◆ **What is expected**: Look through the listing below and write out exactly the lines from the line with "KEGG R02555" to the line with "KEGG R02454", both included, and no others.

-=-=-

Cardiolipin Biosynthesis CL(i-13:0/i-13:0/a-21:0/a-13:0) (SMP0057279, PW058200)

Organism: Homo sapiens
Category: Disease

Summary
Cardiolipin (CL) is an important component of the inner mitochondrial membrane where it constitutes about 20% of the total lipid composition. It is essential for the optimal function of numerous enzymes that are involved in mitochondrial energy metabolism. (Wikipedia) Cardiolipin biosynthesis occurs mainly in the mitochondria, but there also exists an alternative synthesis route for CDP-diacylglycerol that takes place in the endoplasmic reticulum. This second route may supplement this pathway. All membrane-localized enzymes are coloured dark green in the image. First, dihydroxyacetone phosphate (or glycerone phosphate) from glycolysis is used by the cytosolic enzyme glycerol-3-phosphate dehydrogenase [NAD(+)] to synthesize sn-glycerol 3-phosphate. Second, the mitochondrial outer membrane enzyme glycerol-3-phosphate acyltransferase esterifies an acyl-group to the sn-1 position of sn-glycerol 3-phosphate to form 1-acyl-sn-glycerol 3-phosphate (lysophosphatidic acid or LPA). Third, the enzyme 1-acyl-sn-glycerol-3-phosphate acyltransferase converts LPA into phosphatidic acid (PA or 1,2-diacyl-sn-glycerol 3-phosphate) by esterifying an acyl-group to the sn-2 position of the glycerol backbone. PA is then transferred to the inner mitochondrial membrane to continue cardiolipin synthesis. Fourth, magnesium-dependent phosphatidate cytidylyltransferase catalyzes the conversion of PA into CDP-diacylglycerol. Fifth, CDP-diacylglycerol--glycerol-3-phosphate 3-phosphatidyltransferase synthesizes phosphatidylglycerophosphate (PGP). Sixth, phosphatidylglycerophosphatase and protein-tyrosine phosphatase dephosphorylates PGP to form phosphatidylglycerol (PG). Last, cardiolipin synthase catalyzes the synthesis of cardiolipin by transferring a phosphatidyl group from a second CDP-diacylglycerol to PG. It requires a divalent metal cation cofactor. Newly synthesized cardiolipins undergo remodeling, a process carried out by the enzyme tafazzin. A mutated tafazzin gene disrupts this post-synthetic remodeling and causes Barth syndrome (BTHS), an X-linked human disease (PMID: 16973164). BTHS patients seem to lack acyl specificity and consequently, many potential cardiolipin species can exist (PMID: 16226238).

Proteins
Phosphatidate cytidylyltransferase 2 (CDS2, O95674); Cardiolipin synthase (CRLS1, Q9UJA2); CDP-diacylglycerol--glycerol-3-phosphate 3-phosphatidyltransferase, mitochondrial (PGS1, Q32NB8); Glycerol-3-phosphate acyltransferase 1, mitochondrial (GPAM, Q9HCL2); Glycerol-3-phosphate dehydrogenase [NAD(+)], cytoplasmic (GPD1, P21695); Phosphatidylglycerophosphatase and protein-tyrosine phosphatase 1 (PTPMT1, Q8WUK0); 1-acyl-sn-glycerol-3-phosphate acyltransferase epsilon (AGPAT5, Q9NUQ2)

Metabolites
CDP-DG(a-21:0/a-13:0); CDP-DG(i-13:0/i-13:0); CL(i-13:0/i-13:0/a-21:0/a-13:0); Coenzyme A; Cytidine monophosphate; Cytidine triphosphate; Dihydroxyacetone phosphate; Glycerol 3-phosphate; Hydrogen Ion; Isotridecanoyl-CoA; LPA(i-13:0/0:0); NAD; NADH; PA(i-13:0/i-13:0); PG(i-13:0/i-13:0); PGP(i-13:0/i-13:0); Phosphate; Pyrophosphate; Water

Steps
1. NADH + Dihydroxyacetone phosphate + Hydrogen Ion => NAD + Glycerol 3-phosphate; catalyst: Glycerol-3-phosphate dehydrogenase [NAD(+)], cytoplasmic (GPD1)
2. Isotridecanoyl-CoA + Glycerol 3-phosphate => Coenzyme A + LPA(i-13:0/0:0); catalyst: Glycerol-3-phosphate acyltransferase 1, mitochondrial (GPAM)
3. LPA(i-13:0/0:0) + Isotridecanoyl-CoA => Coenzyme A + PA(i-13:0/i-13:0); catalyst: 1-acyl-sn-glycerol-3-phosphate acyltransferase epsilon (AGPAT5)
4. Cytidine triphosphate + PA(i-13:0/i-13:0) => CDP-DG(i-13:0/i-13:0) + Pyrophosphate; catalyst: Phosphatidate cytidylyltransferase 2 (CDS2); EC 2.7.7.41
5. CDP-DG(i-13:0/i-13:0) + Glycerol 3-phosphate => Cytidine monophosphate + PGP(i-13:0/i-13:0); catalyst: CDP-diacylglycerol--glycerol-3-phosphate 3-phosphatidyltransferase, mitochondrial (PGS1); EC 2.7.8.5
6. Water + PGP(i-13:0/i-13:0) => Phosphate + PG(i-13:0/i-13:0); catalyst: Phosphatidylglycerophosphatase and protein-tyrosine phosphatase 1 (PTPMT1)
7. CDP-DG(a-21:0/a-13:0) + PG(i-13:0/i-13:0) => Cytidine monophosphate + CL(i-13:0/i-13:0/a-21:0/a-13:0); catalyst: Cardiolipin synthase (CRLS1)

Linked pathways
Glycolysis via Dihydroxyacetone phosphate

References
PMID 16678169, PMID 21173190, PMID 22409430, PMID 18238778, PMID 16460752, PMID 24549054, PMID 7772607, PMID 14702039, PMID 17974005
Exchange and demand reactions in Bradyrhizobium icense
Subsystem of KBase model GCF_001693385.1, a genome-scale metabolic model of Bradyrhizobium icense. It holds 89 reactions.

Boundary reactions, extracellular space, leaves the system: Gly-Gln; Amylotriose; BET; Gly-Cys; L-Aspartate; Ubiquinone-8; Sulfoacetate; hexanesulfonate; Gly-Met; Taurine; Spermidine; Maltohexaose; L-Cysteate; gly-asp-L; Vitamin B12; Fumarate; Gly-Phe; Ornithine; Thyminose; Glycerol-3-phosphate; Isethionate; Phenylpropanoate; Hg2+; Maltose; Nitrite; MOPS; Ala-His; Cys-Gly; H2S2O3; L-Malate; L-Valine; Ala-Gln; Cd2+; Cbl; L-alanylglycine; Ala-Leu; BIOT; L-Glutamate; L-Histidine; L-Arabinose; Pb; CO2; Succinate; Vitamin B12r; L-Arginine; Gly-Tyr; (R)-3-Hydroxybutanoate; methanesulfonate; ala-L-asp-L; Gly-Leu; L-Lysine; ala-L-glu-L; Nitrate; Ferrichrome; gly-glu-L; met-L-ala-L; L-Leucine; Ubiquinol-8; D-Ribose; gly-pro-L; PPi; Putrescine; L-Proline; ethanesulfonate; L-Isoleucine; butanesulfonate; Formate; ala-L-Thr-L; gly-asn-L.
Boundary reactions, extracellular space, both ways: Ca2+; O2; H+; Sulfate; Mn2+; Cl-; fe3; K+; Co2+; Phosphate; Cu2+; Zn2+; Mg; D-Glucose; NH3; Na+; H2O.
Boundary reactions, cytosol, leaves the system: Biomass; glycogen(n-1); S-Adenosyl-4-methylthio-2-oxobutanoate.
One subsystem of KBase model GCF_000833105.2, a genome-scale metabolic model of Clostridium beijerinckii: 16 reactions and 33 genes.
The model file names no subsystems; reactions are grouped by the subsystem or pathway that their identifiers have in BiGG, VMH, KEGG or MetaCyc.

1. ATP:D-ribulose 5-phosphotransferase, EC 2.7.1.16, 2.7.1.47
   ATP + D-Ribulose <-> ADP + H+ + D-Ribulose5-phosphate  (cytosol)
   Genes: LF65_RS24300 and LF65_RS17380
   KEGG R01526

2. L-Arabinose aldose-ketose-isomerase, EC 5.3.1.4
   L-Arabinose <-> L-Ribulose  (cytosol)
   Genes: LF65_RS24325
   KEGG R01761

3. ATP:L-ribulose 5-phosphotransferase, EC 2.7.1.16
   ATP + L-Ribulose <-> ADP + H+ + L-ribulose-5-phosphate  (cytosol)
   Genes: LF65_RS24300 and LF65_RS17380
   KEGG R02439

4. L-ribulose-5-phosphate 4-epimerase, EC 5.1.3.4
   L-ribulose-5-phosphate <-> D-Xylulose5-phosphate  (cytosol)
   Genes: LF65_RS03010 and LF65_RS24315
   KEGG R05850

5. ATP:D-xylulose 5-phosphotransferase, EC 2.7.1.17
   ATP + D-Lyxulose <-> ADP + H+ + D-Xylulose5-phosphate  (cytosol)
   Genes: LF65_RS07980 and LF65_RS15190 and LF65_RS20305
   KEGG R01639

6. D-xylose aldose-ketose-isomerase, EC 5.3.1.5
   Xylose <-> D-Lyxulose  (cytosol)
   Genes: LF65_RS07950 and LF65_RS15195
   KEGG R01432

7. UTP:alpha-D-glucose-1-phosphate uridylyltransferase, EC 2.7.7.9
   UTP + Glucose-1-phosphate <-> PPi + UDP-glucose  (cytosol)
   Genes: LF65_RS09175 and LF65_RS05685 and LF65_RS05940 and LF65_RS25170
   KEGG R00289

8. 3-Dehydro-L-gulonate:NADP+ 2-oxidoreductase, EC 1.1.1.130
   NADP + 3-Dehydro-L-gulonate <-> NADPH + H+ + 2,3-Dioxo-L-gulonate  (cytosol)
   Genes: LF65_RS19010
   KEGG R02639

9. 3-Dehydro-L-gulonate:NAD+ 2-oxidoreductase, EC 1.1.1.130
   NAD + 3-Dehydro-L-gulonate <-> NADH + H+ + 2,3-Dioxo-L-gulonate  (cytosol)
   Genes: LF65_RS19010
   KEGG R02637

10. D-Galacturonate aldose-ketose-isomerase, EC 5.3.1.12
   D-Galacturonate <-> D-Tagaturonate  (cytosol)
   Genes: LF65_RS25370 and LF65_RS22415 and LF65_RS09795 and LF65_RS08275
   KEGG R01983

11. D-Altronate:NAD+ 3-oxidoreductase, EC 1.1.1.58
   NAD + D-Altronate <-> NADH + H+ + D-Tagaturonate  (cytosol)
   Genes: LF65_RS09800 and LF65_RS09825
   KEGG R02555

12. ATP:L-xylulose 1-phosphotransferase, EC 2.7.1.5
   ATP + L-Lyxulose <-> ADP + H+ + L-Xylulose 1-phosphate  (cytosol)
   Genes: LF65_RS02520
   KEGG R01902

13. D-altronate hydro-lyase (2-dehydro-3-deoxy-D-gluconate-forming), EC 4.2.1.7
   D-Altronate -> H2O + 2-keto-3-deoxygluconate  (cytosol)
   Genes: LF65_RS09830
   KEGG R01540

14. D-Mannonate:NAD+ 5-oxidoreductase, EC 1.1.1.57
   NAD + D-Mannonate <-> NADH + H+ + D-Fructuronate  (cytosol)
   Genes: LF65_RS03140 and LF65_RS08270 and LF65_RS07935 and LF65_RS22420 and LF65_RS25375
   KEGG R02454

15. D-glucuronate aldose-ketose-isomerase, EC 5.3.1.12
   Glucuronate <-> D-Fructuronate  (cytosol)
   Genes: LF65_RS25370 and LF65_RS22415 and LF65_RS09795 and LF65_RS08275
   KEGG R01482

16. D-mannonate hydro-lyase, EC 4.2.1.8
   D-Mannonate -> H2O + 2-keto-3-deoxygluconate  (cytosol)
   Genes: LF65_RS08265 and LF65_RS12005 and LF65_RS03135 and LF65_RS22425 and LF65_RS25380
   KEGG R05606

Genes: LF65_RS07980, LF65_RS15190, LF65_RS20305, LF65_RS03010, LF65_RS24315, LF65_RS24300, LF65_RS17380, LF65_RS24325, LF65_RS07950, LF65_RS15195, LF65_RS09175, LF65_RS05685, LF65_RS05940, LF65_RS25170, LF65_RS19010, LF65_RS25370, LF65_RS22415, LF65_RS09795, LF65_RS08275, LF65_RS09800, LF65_RS09825, LF65_RS02520, LF65_RS09830, LF65_RS03140, LF65_RS08270, LF65_RS07935, LF65_RS22420, LF65_RS25375, LF65_RS08265, LF65_RS12005, LF65_RS03135, LF65_RS22425, LF65_RS25380

Subsystem: Pentose and glucuronate interconversions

-=-=-

◆ **Answer section**:
   KEGG R02555

12. ATP:L-xylulose 1-phosphotransferase, EC 2.7.1.5
   ATP + L-Lyxulose <-> ADP + H+ + L-Xylulose 1-phosphate  (cytosol)
   Genes: LF65_RS02520
   KEGG R01902

13. D-altronate hydro-lyase (2-dehydro-3-deoxy-D-gluconate-forming), EC 4.2.1.7
   D-Altronate -> H2O + 2-keto-3-deoxygluconate  (cytosol)
   Genes: LF65_RS09830
   KEGG R01540

14. D-Mannonate:NAD+ 5-oxidoreductase, EC 1.1.1.57
   NAD + D-Mannonate <-> NADH + H+ + D-Fructuronate  (cytosol)
   Genes: LF65_RS03140 and LF65_RS08270 and LF65_RS07935 and LF65_RS22420 and LF65_RS25375
   KEGG R02454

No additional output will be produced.